Defining elements of DGD, an overarching definition of DGD and a discussion of projects under development were presented at the IADC Dual Gradient Drilling Workshop on 5 May in Houston. Mr Smith set the stage for representatives from Statoil, Chevron, Petronas Carigali and Transocean to offer perspectives on the benefits of DGD and barriers to implementation.
For purposes of the workshop, the IADC Dual Gradient Drilling Subcommittee’s definition of DGD was used as a basis for discussion; DGD is a subset of managed pressure drilling and is not underbalanced drilling. Specifically targeting subsea applications, DGD is the creation of multiple pressure gradients within select areas of the annulus to manage the annular pressure profile. Methods include use of pumps, fluids of varying densities or a combination of these.
Within the seabed pumping category of DGD there exists subsea mud lift drilling, an active project within Chevron, and controlled mud pressure, an active project within AGR. Historically, subsea mudlift drilling projects had been attempted about 10 years ago with the Deep Vision project, a JIP between Transocean, Baker Hughes, Chevron and BP; there was also a Shell Subsea Processing System that originated about 10 years ago.
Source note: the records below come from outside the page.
Model Exported from COBRA Toolbox (hongzhonglu/yeast_GEM_multi_omics_analysis): Tyrosine metabolism
Organism: Saccharomyces cerevisiae S288C
9 reactions and 7 genes.

1. aldehyde dehydrogenase (tryptophol, NAD) (r_0186)
   H+ + indol-3-ylacetaldehyde + NADH => NAD + tryptophol  (cytoplasm)
   Genes: ADH5 [YBR145W] or SFA1 [YDL168W] or ADH1 [YOL086C]

2. aldehyde dehydrogenase (tryptophol, NAD) (r_0187)
   H+ + indol-3-ylacetaldehyde + NADH => NAD + tryptophol  (cytoplasm)
   Genes: ADH4 [YGL256W] or ADH3 [YMR083W]

3. tyrosine transaminase (r_1063)
   3-(4-hydroxyphenyl)pyruvate + L-glutamate <=> 2-oxoglutarate + L-tyrosine  (cytoplasm)
   Genes: ARO8 [YGL202W]

4. tyrosine transaminase (r_1065)
   3-(4-hydroxyphenyl)pyruvate + L-glutamate => 2-oxoglutarate + L-tyrosine  (cytoplasm)
   Genes: AAT2 [YLR027C]

5. acid phosphatase / phosphotransferase (r_4368)
   H2O + O(4)-phospho-L-tyrosine => L-tyrosine + phosphate  (cytoplasm)

6. 4-Hydroxyphenylpyruvate:oxygen oxidoreductase (hydroxylating,decarboxylating) (r_4485)
   3-(4-hydroxyphenyl)pyruvate + oxygen => CO2 + homogentisate  (cytoplasm)

7. Homogentisate:oxygen 1,2-oxidoreductase (decyclizing) (r_4486)
   oxygen + homogentisate => H+ + 4-maleylacetoacetate  (cytoplasm)

8. 4-Maleylacetoacetate cis-trans-isomerase (r_4487)
   4-maleylacetoacetate => 4-fumarylacetoacetate  (cytoplasm)

9. 4-fumarylacetoacetate fumarylhydrolase (r_4488)
   H2O + 4-fumarylacetoacetate => fumarate + H+ + acetoacetate  (cytoplasm)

Within the dilution category, Transocean is working on a system called continuous annular pressure management. Another effort involves a liquid that’s heavily loaded with hollow glass spheres and one that involves diluting the riser with nitrogen.
Within the mid-riser pumping category, Ocean Riser Systems is working on a low riser return system. A past effort in this category was Delta Vision, a mid-riser version of the Deep Vision project.
Mr Smith noted that Chevron is focused on a seabed pumping type system because the company is drilling deep and challenging wells in the Gulf of Mexico. “I’ve had a lot of mechanical problems. We’re chasing dual gradient to eliminate casings. Now that we’ve discovered subsalt, our motivations today are greater than ever before. The trend is getting more challenging,” he said.
The panel, comprised of Mr Smith; Dag Molde, principal engineer for Statoil; Robert Ziegler, head of deepwater drilling technology for Petronas Carigali; and John Kozicz, technology manager for Transocean, agreed upon the benefits of DGD regardless of the type of DGD selected.
Benefits include a much better detection of kicks; inherently safer wells because the riser margin can be restored; a better footprint from fewer strings of casing needed; reduced cost and risk from eliminating ECD ballooning; better cement jobs and completion integrity from the ability to open clearances; opportunity for improved well productivity as a result of potential designer completions; and tighter control of the well.
Presenters agreed that barriers to DGD implementation are the same as that for any energy industry technology and include resistance to change, perception of an increased risk profile, perception of limited scope for implementation, perception of a weak business case and competition for required resources such as time, money or personnel. On the route to commercialization, there are chasms into which technologies can fall and from which they may or may not recover momentum.